#### Assignment:
As the lines appear below, please set them down exactly, starting at the first and finishing with the one containing "- 8.41751e-07 prot_P49753".

··· Source information ···

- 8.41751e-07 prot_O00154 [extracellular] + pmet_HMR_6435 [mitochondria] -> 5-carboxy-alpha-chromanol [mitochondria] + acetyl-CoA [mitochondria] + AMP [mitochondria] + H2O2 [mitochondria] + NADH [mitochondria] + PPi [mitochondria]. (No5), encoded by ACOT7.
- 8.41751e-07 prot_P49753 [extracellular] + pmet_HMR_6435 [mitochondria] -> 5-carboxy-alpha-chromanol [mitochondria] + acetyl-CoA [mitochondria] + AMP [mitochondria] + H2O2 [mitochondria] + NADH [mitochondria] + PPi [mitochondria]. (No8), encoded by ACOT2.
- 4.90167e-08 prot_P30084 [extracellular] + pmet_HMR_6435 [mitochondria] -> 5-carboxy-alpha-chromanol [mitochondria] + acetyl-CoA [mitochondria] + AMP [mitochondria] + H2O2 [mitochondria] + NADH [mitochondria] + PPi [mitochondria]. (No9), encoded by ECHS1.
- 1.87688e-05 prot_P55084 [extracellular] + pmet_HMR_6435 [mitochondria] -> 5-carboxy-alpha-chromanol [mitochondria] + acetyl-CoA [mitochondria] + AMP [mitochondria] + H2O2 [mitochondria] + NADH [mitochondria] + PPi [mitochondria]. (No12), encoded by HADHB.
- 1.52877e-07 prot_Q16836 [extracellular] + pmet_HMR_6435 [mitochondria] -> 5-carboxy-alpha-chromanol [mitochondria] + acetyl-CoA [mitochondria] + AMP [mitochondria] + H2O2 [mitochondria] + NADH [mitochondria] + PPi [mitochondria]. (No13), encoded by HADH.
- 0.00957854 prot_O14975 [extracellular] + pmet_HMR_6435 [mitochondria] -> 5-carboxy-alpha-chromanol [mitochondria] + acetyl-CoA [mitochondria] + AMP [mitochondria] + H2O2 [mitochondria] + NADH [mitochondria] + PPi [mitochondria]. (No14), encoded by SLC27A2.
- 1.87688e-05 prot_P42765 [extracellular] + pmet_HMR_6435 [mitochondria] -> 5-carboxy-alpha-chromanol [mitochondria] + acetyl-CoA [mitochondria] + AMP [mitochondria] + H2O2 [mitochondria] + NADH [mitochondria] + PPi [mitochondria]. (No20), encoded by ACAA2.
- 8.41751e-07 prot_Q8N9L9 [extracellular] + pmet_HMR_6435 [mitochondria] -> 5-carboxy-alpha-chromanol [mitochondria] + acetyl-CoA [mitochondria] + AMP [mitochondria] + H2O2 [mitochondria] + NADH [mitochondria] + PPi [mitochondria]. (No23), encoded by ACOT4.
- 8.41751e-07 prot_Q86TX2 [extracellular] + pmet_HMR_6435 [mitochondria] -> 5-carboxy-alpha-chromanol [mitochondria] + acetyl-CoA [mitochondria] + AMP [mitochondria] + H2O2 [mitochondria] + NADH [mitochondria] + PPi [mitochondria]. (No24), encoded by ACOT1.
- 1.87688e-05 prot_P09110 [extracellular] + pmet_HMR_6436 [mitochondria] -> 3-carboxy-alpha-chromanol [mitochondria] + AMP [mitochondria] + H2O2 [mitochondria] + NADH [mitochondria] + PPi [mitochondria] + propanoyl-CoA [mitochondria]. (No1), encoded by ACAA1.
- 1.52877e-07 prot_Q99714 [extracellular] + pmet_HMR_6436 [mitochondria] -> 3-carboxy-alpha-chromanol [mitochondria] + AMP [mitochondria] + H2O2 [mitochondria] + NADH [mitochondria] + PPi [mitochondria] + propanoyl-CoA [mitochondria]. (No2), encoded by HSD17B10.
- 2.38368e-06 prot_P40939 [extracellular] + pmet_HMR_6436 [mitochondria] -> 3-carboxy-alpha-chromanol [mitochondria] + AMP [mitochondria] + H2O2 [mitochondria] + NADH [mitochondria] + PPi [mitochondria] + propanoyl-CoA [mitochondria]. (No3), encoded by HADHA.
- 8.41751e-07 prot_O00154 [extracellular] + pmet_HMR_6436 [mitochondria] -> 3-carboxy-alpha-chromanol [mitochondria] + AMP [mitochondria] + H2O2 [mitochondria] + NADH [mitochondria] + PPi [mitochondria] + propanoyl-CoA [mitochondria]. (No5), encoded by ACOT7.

···

#### Task result:
- 8.41751e-07 prot_O00154 [extracellular] + pmet_HMR_6435 [mitochondria] -> 5-carboxy-alpha-chromanol [mitochondria] + acetyl-CoA [mitochondria] + AMP [mitochondria] + H2O2 [mitochondria] + NADH [mitochondria] + PPi [mitochondria]. (No5), encoded by ACOT7.
- 8.41751e-07 prot_P49753 [extracellular] + pmet_HMR_6435 [mitochondria] -> 5-carboxy-alpha-chromanol [mitochondria] + acetyl-CoA [mitochondria] + AMP [mitochondria] + H2O2 [mitochondria] + NADH [mitochondria] + PPi [mitochondria]. (No8), encoded by ACOT2.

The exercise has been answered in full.